The Doctor dealt with the pain, the very severe pain, by an heroic dose of laudanum, the alcoholic tincture of opium, one of his most valued medicines. 'Here,' he said in Latin to his mate, holding up a bottle of the amber liquid, 'you have the nearest approach to a panacea that has ever been found out. I occasionally use it myself, and find it answers admirably in cases of insomnia, morbid anxiety, the pain of wounds, toothache, and head-ache, even hemicrania.' He might well have added heart-ache too, but he went on, 'I have, as you perceive, matched the dose to the weight of the sufferer and the intensity of the suffering. Presently, with the blessing, you will see Padeen's face return to its usual benevolent mansuetude; and a few minutes later you will see him glide insensibly to the verge of an opiate coma. It is the most valuable member of the whole pharmacopoeia.'
'I am sure it is,' said Martin. 'Yet are there not objections to opium-eating? Is not it likely to become habitual?'
'The objections come only from a few unhappy beings, Jansenists for the most part, who also condemn wine, agreeable food, music, and the company of women: they even call out against coffee, for all love! Their objections are valid solely in the case of a few poor souls with feeble will-power, who would just as easily become the victims of intoxicating liquors,'and who are practically moral imbeciles, often addicted to other forms of depravity; otherwise it is no more injurious than smoking tobacco.' He corked his valuable flask, observed that he had a couple of carboys of it in the store from which it must be refilled, and went on 'It is now some time since they stopped their hellish banging, so perhaps we might go and take a cigar on the quarterdeck. They can hardly object to a little more smoke up there, I believe. Padeen, now, how do you come along?"

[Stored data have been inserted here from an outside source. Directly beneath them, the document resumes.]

KIAA0040 (Homo sapiens): relations recorded in Comparative Toxicogenomics Database
Gene-to-gene relations here were derived automatically, often by joining two papers through a shared chemical. They need not mean that one gene acts on the other.

KIAA0040 has its expression controlled by NOG [PMID 27188386].
KIAA0040 is affected by 2,3,7,8-tetrachlorodibenzodioxine [PMID 20106945]; 4-\{[(5,5,8,8-tetramethyl-5,6,7,8-tetrahydronaphthalen-2-yl)carbonyl]amino\}benzoic acid [PMID 16982809]; 5-fluorouracil [PMID 16510598]; N(alpha)-methyl-L-tryptophan [PMID 31054353]; Rosiglitazone [PMID 16982809]; Selenium [PMID 19244175]; belinostat [PMID 26272509, 27188386]; benzo[a]pyrene [PMID 27901495]; bis(2-ethylhexyl) phthalate [PMID 31163220]; butanal [PMID 26079696]; cadmium dichloride [PMID 26472689]; cisplatin [PMID 27392435]; cyclosporin A [PMID 20106945]; dorsomorphin [PMID 27188386]; doxorubicin [PMID 29803840]; entinostat [PMID 26272509, 27188386]; irinotecan [PMID 18927307]; iron dichloride [PMID 35984750]; nickel atom [PMID 23195993]; panobinostat [PMID 26272509, 27188386]; paracetamol [PMID 29067470]; perfluorononanoic acid [PMID 32588087]; silicon dioxide [PMID 25351596]; sunitinib [PMID 31533062]; trichostatin A [PMID 24935251].
KIAA0040 is affected by triclosan [PMID 30510588]; valproic acid [PMID 24383497, 26272509, 27188386].
Curated chemical-gene interactions, Comparative Toxicogenomics Database
Organism: Rattus norvegicus

Interactions in context:
- [PTGR1 protein co-treated with NADP] affects the reduction of the compound (PMID 11524419)

Compound: 1-pentene-3-one (MeSH C057461)
Regulon: BkdR regulon
Organism: Anoxybacillus flavithermus WK1
Source: RegPrecise 3
Regulator type: Transcription factor
Regulation mode: activator
Size: 8 genes in 2 operons
Method: comparative genomics reconstruction; positions are relative to the first gene's start codon
Biological process: Branched-chain amino acid degradation
Regulator family: Fis
Regulator locus tag: Aflv_0957
Regulog: BkdR - Bacillales

Regulated operons:
- ptb-bcd-buk-lpdV-bkdAA-bkdAB-bkdB. Site: TGCAAAAAGTTGCA at -117 (score 5.2). Genes: ptb (Aflv_0958): Phosphate butyryltransferase (EC 2.3.1.19); bcd (Aflv_0959): Leucine dehydrogenase (EC 1.4.1.9); buk (Aflv_0960): Butyrate kinase (EC 2.7.2.7); lpdV (Aflv_0961): Branched-chain alpha-keto acid dehydrogenase E3 subunit (dihydrolipoamide dehydrogenase); bkdAA (Aflv_0962): Branched-chain alpha-keto acid dehydrogenase E1 subunit (2-oxoisovalerate dehydrogenase alpha subunit); bkdAB (Aflv_0963): Branched-chain alpha-keto acid dehydrogenase E1 subunit (2-oxoisovalerate dehydrogenase beta subunit); bkdB (Aflv_0964): Branched-chain alpha-keto acid dehydrogenase E2 subunit (lipoamide acyltransferase).
- bkdR. Site: TGCAAAAAATTGCA at -23 (score 5.6). Genes: bkdR (Aflv_0957): Transcriptional regulator of isoleucine and valine utilization, Fis family.
BCOR
Type: protein
Organism: Homo sapiens
Identifier: Q6W2J9
Protein name: BCL-6 corepressor

Curated causal relations that act on it:
- MLL-AF9 (fusion protein) up-regulates the activity of BCOR by binding.
  Evidence (PMID 12776190; Mus musculus, NIH-3T3 cell): As BCoR binds the C-terminus of AF9, it seems likely that BCoR will also bind chimeric MLL–AF9 proteins. As transcriptional repressors, BCoR or Pc3 bound to MLL–AF9 might interfere with the expression of genes required for normal hematopoiesis.
tetrachlorodian
Chrysemys picta, Comparative Toxicogenomics Database, MeSH C041181

Interactions in context:
- tetrachlorodian inhibits the reaction [[6-fluorotestosterone co-treated with Norgestrel] binds to and results in increased activity of AR protein] (PMID 33049310)
- tetrachlorodian binds to and results in increased activity of ESR1 protein (PMID 33049310)
- tetrachlorodian binds to and results in increased activity of THRA protein (PMID 33049310)
Siroheme synthase (cysG, b3368, UniProt P0AEA8); also called Uroporphyrinogen-III C-methyltransferase, Urogen III methylase, SUMT, Uroporphyrinogen III methylase, UROM, Precorrin-2 dehydrogenase, Sirohydrochlorin ferrochelatase

Organism: Escherichia coli K-12 MG1655
EC: 2.1.1.107, 1.3.1.76, 4.99.1.4
General function: Involved in methyltransferase activity
Specific function: Multifunctional enzyme that catalyzes the SAM-dependent methylation of uroporphyrinogen III at position C-2 and C-7 to form precorrin-2 and then position C-12 or C-18 to form trimethylpyrrocorphin 2. It also catalyzes the conversion of precorrin-2 into siroheme. This reaction consists of the NAD- dependent oxidation of precorrin-2 into sirohydrochlorin and its subsequent ferrochelation into siroheme

Reactions
Uroporphyrinogen III + S-adenosyl-L-methionine => Hydrogen ion + S-Adenosylhomocysteine + Precorrin-1
Precorrin-2 + NAD => NADH + Hydrogen ion + Sirohydrochlorin

Metabolites
Fe2+; Hydrogen ion; Iron; NAD; NADH; Precorrin 2; Precorrin-1; S-Adenosylhomocysteine; S-Adenosylmethionine; Siroheme; Sirohydrochlorin; Uroporphyrin III; Uroporphyrinogen III

Gene Ontology
Function: binding; catalytic activity; methyltransferase activity; transferase activity; transferase activity, transferring one-carbon groups
Process: metabolic process; nitrogen compound metabolic process; oxidation reduction; porphyrin biosynthetic process; porphyrin metabolic process; tetrapyrrole metabolic process

References
PMID 2543955, PMID 9278503, PMID 16738553, PMID 2200672, PMID 8243665, PMID 2407234, PMID 2407558
A compound

## Properties
* Formula: C28H28Cl3FN2O4
* Exact mass: 580.1099
* Mol weight: 581.8903

This compound is GW 2433.
KEGG compound C15624

## Cross-references
* PubChem: 17396614
* PDB-CCD: 433[PDBj]
* NIKKAJI: J1.889.419J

Padeen, his mind soothed by the Latin and his pain by the drug, smiled but said nothing. Stephen, having repeated his question in Irish with no better result, desired Bonden to see him lashed carefully into a hammock so that his poor arm could not wave about, and led the way to the quarterdeck.
Its emptiness startled him until he saw Mr West poised in the mizen shrouds and looking fixedly at the maintop, where the captain and Pullings could be seen with their parallel telescopes trained to the windward.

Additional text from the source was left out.